### Entries taken from a collection
phytosterol biosynthesis (plants)

Organism: Zea mays Oh43
Source: MaizeGDB_E2P2_Oh43 E2P2 pathway table (computationally predicted pathway/genome database)

Reaction steps:
[epoxysqualene biosynthesis]
1. 2 (2E,6E)-farnesyl diphosphate + NAD(P)H + H+ <=> squalene + 2 diphosphate + NAD(P)+ (EC 2.5.1.21; RXN-13162)
   enzyme: squalene synthase, encoded by Zm00039ab061890, Zm00039ab217330, Zm00039ab230530, Zm00039ab422570
2. squalene + dioxygen + a reduced [NADPH-hemoprotein reductase] => (3S)-2,3-epoxy-2,3-dihydrosqualene + H2O + an oxidized [NADPH-hemoprotein reductase] (EC 1.14.14.17; SQUALENE-MONOOXYGENASE-RXN)
   enzyme: squalene monooxygenase, encoded by Zm00039ab009780, Zm00039ab407430
3. (3S)-2,3-epoxy-2,3-dihydrosqualene => cycloartenol (EC 5.4.99.8; CYCLOARTENOL-SYNTHASE-RXN)
   enzyme: cycloartenol synthase, encoded by Zm00039ab213000, Zm00039ab236470, Zm00039ab343490, Zm00039ab343500, Zm00039ab343510, Zm00039ab422990
4. S-adenosyl-L-methionine + cycloartenol => H+ + S-adenosyl-L-homocysteine + 24-methylenecycloartanol (EC 2.1.1.41; RXN-4021)
   enzyme: sterol 24-C-methyltransferase, encoded by Zm00039ab025520, Zm00039ab091840, Zm00039ab217160, Zm00039ab217180, Zm00039ab281560, Zm00039ab281570, Zm00039ab308830
5. 24-methylenecycloartanol + NADH + dioxygen + H+ => 4α-hydroxymethyl,4β,14α-dimethyl-9β,19-cyclo-5α-ergost-24(24^1)-en-3β-ol + NAD+ + H2O (EC 1.14.13; RXN-11926)
   no enzyme is linked to this step in the database
6. 4α-hydroxymethyl,4β,14α-dimethyl-9β,19-cyclo-5α-ergost-24(24^1)-en-3β-ol + NADH + dioxygen + H+ => 4α-formyl,4β,14α-dimethyl-9β,19-cyclo-5α-ergost-24(24^1)-en-3β-ol + NAD+ + 2 H2O (EC 1.14.13; RXN-11925)
   no enzyme is linked to this step in the database
7. 4α-formyl,4β,14α-dimethyl-9β,19-cyclo-5α-ergost-24(24^1)-en-3β-ol + NADH + dioxygen => 4α-carboxy-4β,14α-dimethyl-9β,19-cyclo-5α-ergost-24(24^1)-en-3β-ol + NAD+ + H2O (EC 1.14.13; RXN-11927)
   no enzyme is linked to this step in the database
8. 4α-carboxy-4β,14α-dimethyl-9β,19-cyclo-5α-ergost-24(24^1)-en-3β-ol + NAD+ => cycloeucalenone + NADH + CO2 (EC 1.1.1.eh; RXN-11928)
   no enzyme is linked to this step in the database
9. cycloeucalenone + NADPH + H+ => cycloeucalenol + NADP+ (EC 1.1.1.270; RXN-11929)
   no enzyme is linked to this step in the database
10. cycloeucalenol => obtusifoliol (EC 5.5.1.9; CYCLOEUCALENOL-CYCLOISOMERASE-RXN)
   enzyme: cycloeucalenol cycloisomerase, encoded by Zm00039ab270140
11. obtusifoliol + 3 dioxygen + 3 reduced [NADPH-hemoprotein reductase] => 4α-methyl-5α-ergosta-8,14,24(28)-trien-3β-ol + formate + 4 H2O + 3 oxidized [NADPH-hemoprotein reductase] + H+ (EC 1.14.14.154; 1.14.13.70-RXN)
   no enzyme is linked to this step in the database
12. 4α-methyl-5α-ergosta-8,14,24(28)-trien-3β-ol + NADPH + H+ => 4α-methyl-5α-ergosta-8,24-dien-3β-ol + NADP+ (EC 1.3.1.70; RXN-4144)
   enzyme: Delta(14)-sterol reductase, encoded by Zm00039ab110260
13. 4α-methyl-5α-ergosta-8,24-dien-3β-ol => 24-methylenelophenol (EC 5.3.3.5; RXN-4161)
   no enzyme is linked to this step in the database
14. S-adenosyl-L-methionine + 24-methylenelophenol => H+ + 24-ethylidenelophenol + S-adenosyl-L-homocysteine (EC 2.1.1.143; 2.1.1.143-RXN)
   enzyme: 24-methylenesterol C-methyltransferase, encoded by Zm00039ab003050, Zm00039ab410740
15. 24-ethylidenelophenol + NADH + dioxygen + H+ => 4α-hydroxymethyl-stigmasta-7,24(24^1)-dien-3β-ol + NAD+ + H2O (EC 1.14.13; RXN-11935)
   no enzyme is linked to this step in the database
16. 4α-hydroxymethyl-stigmasta-7,24(24^1)-dien-3β-ol + NADH + dioxygen + H+ => 4α-formyl-stigmasta-7,24(24^1)-dien-3β-ol + NAD+ + 2 H2O (EC 1.14.13; RXN-11936)
   no enzyme is linked to this step in the database
17. 4α-formyl-stigmasta-7,24(24^1)-dien-3β-ol + NADH + dioxygen => 4α-carboxy-stigmasta-7,24(24^1)-dien-3β-ol + NAD+ + H2O (EC 1.14.13; RXN-11937)
   no enzyme is linked to this step in the database
18. 4α-carboxy-stigmasta-7,24(24^1)-dien-3β-ol + NAD+ => avenastenone + NADH + CO2 (EC 1.1.1.eh; RXN-11938)
   no enzyme is linked to this step in the database
19. avenastenone + NADPH + H+ => avenasterol + NADP+ (EC 1.1.1.270; RXN-11939)
   no enzyme is linked to this step in the database
20. avenasterol + 2 ferrocytochrome b5 + dioxygen + 2 H+ => 5-dehydroavenasterol + 2 ferricytochrome b5 + 2 H2O (EC 1.14.19.20; RXN-4209)
   enzyme: Delta(7)-sterol 5(6)-desaturase, encoded by Zm00039ab126120, Zm00039ab342510
21. 5-dehydroavenasterol + NADPH + H+ => isofucosterol + NADP+ (EC 1.3.1.21; RXN-4210)
   no enzyme is linked to this step in the database
22. isofucosterol => Δ24-25-sitosterol (RXN-4221)
   no enzyme is linked to this step in the database
23. Δ24-25-sitosterol + H+ + NADPH => sitosterol + NADP+ (RXN-4224)
   no enzyme is linked to this step in the database
24. sitosterol + a reduced [NADPH-hemoprotein reductase] + dioxygen => stigmasterol + an oxidized [NADPH-hemoprotein reductase] + 2 H2O (EC 1.14.19.41; RXN-4243)
   enzyme: sterol 22-desaturase, encoded by Zm00039ab120860
25. 24-methylenelophenol + dioxygen + NADH + H+ => 4α-hydroxymethyl-ergosta-7,24(24^1)-dien-3β-ol + NAD+ + H2O (EC 1.14.13; RXN-11930)
   no enzyme is linked to this step in the database
   follows step 13
26. 4α-hydroxymethyl-ergosta-7,24(24^1)-dien-3β-ol + dioxygen + NADH + H+ => 4α-formyl-ergosta-7,24(24^1)-dien-3β-ol + NAD+ + 2 H2O (EC 1.14.13; RXN-11931)
   no enzyme is linked to this step in the database
27. 4α-formyl-ergosta-7,24(24^1)-dien-3β-ol + dioxygen + NADH => 4α-carboxy-ergosta-7,24(24^1)-dien-3β-ol + NAD+ + H2O (EC 1.14.13; RXN-11932)
   no enzyme is linked to this step in the database
28. 4α-carboxy-ergosta-7,24(24^1)-dien-3β-ol + NAD+ => episterone + NADH + CO2 (EC 1.1.1.eh; RXN-11933)
   no enzyme is linked to this step in the database
29. episterone + NADPH + H+ => episterol + NADP+ (EC 1.1.1; RXN-11934)
   no enzyme is linked to this step in the database
30. episterol + dioxygen + 2 ferrocytochrome b5 + 2 H+ => ergosta-5,7,24(28)-trien-3β-ol + 2 H2O + 2 ferricytochrome b5 (EC 1.14.19.20; RXN3O-218)
   no enzyme is linked to this step in the database
31. ergosta-5,7,24(28)-trien-3β-ol + NADPH + H+ => 24-methylenecholesterol + NADP+ (EC 1.3.1.21; RXN-707)
   enzyme: 7-dehydrocholesterol reductase, encoded by Zm00039ab246170
32. 24-methylenecholesterol => 24-methyldesmosterol (RXN-4222)
   no enzyme is linked to this step in the database
33. 24-methyldesmosterol + a reduced two electron carrier => 24-epi-campesterol + an oxidized electron carrier (EC 1.3; RXN-8353)
   no enzyme is linked to this step in the database
34. 24-epi-campesterol + NADPH + H+ + dioxygen => brassicasterol + NADP+ + 2 H2O (EC 1.14.19.41; RXN-8352)
   no enzyme is linked to this step in the database
35. H+ + 24-methyldesmosterol + NADPH => campesterol + NADP+ (EC 1.3; RXN-708)
   no enzyme is linked to this step in the database
   follows step 32
36. campesterol + NADP+ => H+ + crinosterol + NADPH (EC 1.3.1; RXN-4242)
   no enzyme is linked to this step in the database

Genes (27): Zm00039ab061890, Zm00039ab217330, Zm00039ab230530, Zm00039ab422570, Zm00039ab009780, Zm00039ab407430, Zm00039ab213000, Zm00039ab236470, Zm00039ab343490, Zm00039ab343500, Zm00039ab343510, Zm00039ab422990, Zm00039ab025520, Zm00039ab091840, Zm00039ab217160, Zm00039ab217180, Zm00039ab281560, Zm00039ab281570, Zm00039ab308830, Zm00039ab270140, Zm00039ab110260, Zm00039ab003050, Zm00039ab410740, Zm00039ab126120, Zm00039ab342510, Zm00039ab120860, Zm00039ab246170

Identifier: PWY-2541
Pathway class: Triterpenoid Biosynthesis; Sterol Biosynthesis
Sub-pathways: epoxysqualene biosynthesis
Linked pathways: (2E,6E)-farnesyl diphosphate -> trans, trans-farnesyl diphosphate biosynthesis; campesterol -> brassinosteroid biosynthesis II -> brassinosteroid biosynthesis I
Evidence in the reference record: experimental
References: PMID 15377227, 9927639, 15078327, 10356290, 12215500, 11319028, 12100483

Summary (from the reference record of this pathway):
General Background Sterols are isoprenoid-derived molecules that have essential functions in eukaryotes in general, and in higher plants in particular. In vertebrates cholesterol is by far the major sterol, whereas a mixture of various sterols is present in higher plants: sitosterol (usually predominant), stigmasterol, campesterol, isofucosterol, brassicasterol and cholesterol. Sterols are present in three forms: free sterols (the major form with a free 3β-hydroxyl), steryl esters and steryl glucosides. Free sterols are integral components of the membrane lipid bilayer and thus interact with some molecular species of phosphoglycero(sphingo) lipids. The extent of this interaction plays a functional role in the regulation of membrane fluidity and permeability. Sterols have also been shown to play important roles in embryonic development of vertebrates and the formation of membrane microdomains (rafts), which may constitute signaling centers for multiple pathways [PMID 11278759]. Finally, sterols are precursors of compounds with a high physiological activity such as brassinosteroids, an important class of plant hormones involved in growth and development [PMID 8602526], ecdysteroids in invertebrates [PMID 7791536] and plants, and antheridiol and oogoniols, sexual pheromones of aquatic fungi belonging to the saprolegniale class [PMID 1913877]. In plants: The sterol biosynthesis pathway is essentially linear until reaching 24-methylene lophenol, with a bifurcation downstream of this compound that results in two main pathways leading to 24-methyl- and 24-ethyl-sterols. The simplicity of this pathway is essentially due to i) the relatively high substrate specificity of most enzymes from the postsqualene segment of the biosynthetic chain and ii) to the channeling of substrates/products through microdomains of the endoplasmic reticulum [PMID 15377227]. A number of minor sterols have been detected suggesting that in addition to the main sterol biosynthesis pathway depicted here a number of side pathways exist. Those compounds remain largely undetected until sterol biosynthesis inhibitors are used or genes encoding various enzymes of the biosynthesis pathways are mutated. Our knowledge of the sterol biosynthesis pathway in plants results largely from the study of Arabidopsis thaliana mutants and through detecting the accumulated intermediates and/or functional complementation of the mutant phenotypes with wild type genes. Key Notes on the Enzymes: i) Of the many enzymes involved in the sterol biosynthesis pathway, very few have been purified to homogeneity. Nonetheless many genes encoding those proteins have been cloned in Arabidopsis and have been expressed in heterologous systems where the substrate specificity of the corresponding enzymes has been assessed (see individual comments on particular enzymes). ii) One of the major rate-limiting steps of this pathway is the C-24 methylation of cycloartenol catalyzed by sterol methyltransferases 1 (SMT1). iii) The obtusifoliol 14α-demethylase OBT14DM (CYP51) from Zea mays (corn) has been described as a major potential herbicide target.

### What to work on
The lines above starting at the one that contains "30. episterol +" and ending at the one that contains "34. 24-epi-campesterol +" must be transcribed exactly, and no other lines may appear.

### Output
30. episterol + dioxygen + 2 ferrocytochrome b5 + 2 H+ => ergosta-5,7,24(28)-trien-3β-ol + 2 H2O + 2 ferricytochrome b5 (EC 1.14.19.20; RXN3O-218)
   no enzyme is linked to this step in the database
31. ergosta-5,7,24(28)-trien-3β-ol + NADPH + H+ => 24-methylenecholesterol + NADP+ (EC 1.3.1.21; RXN-707)
   enzyme: 7-dehydrocholesterol reductase, encoded by Zm00039ab246170
32. 24-methylenecholesterol => 24-methyldesmosterol (RXN-4222)
   no enzyme is linked to this step in the database
33. 24-methyldesmosterol + a reduced two electron carrier => 24-epi-campesterol + an oxidized electron carrier (EC 1.3; RXN-8353)
   no enzyme is linked to this step in the database
34. 24-epi-campesterol + NADPH + H+ + dioxygen => brassicasterol + NADP+ + 2 H2O (EC 1.14.19.41; RXN-8352)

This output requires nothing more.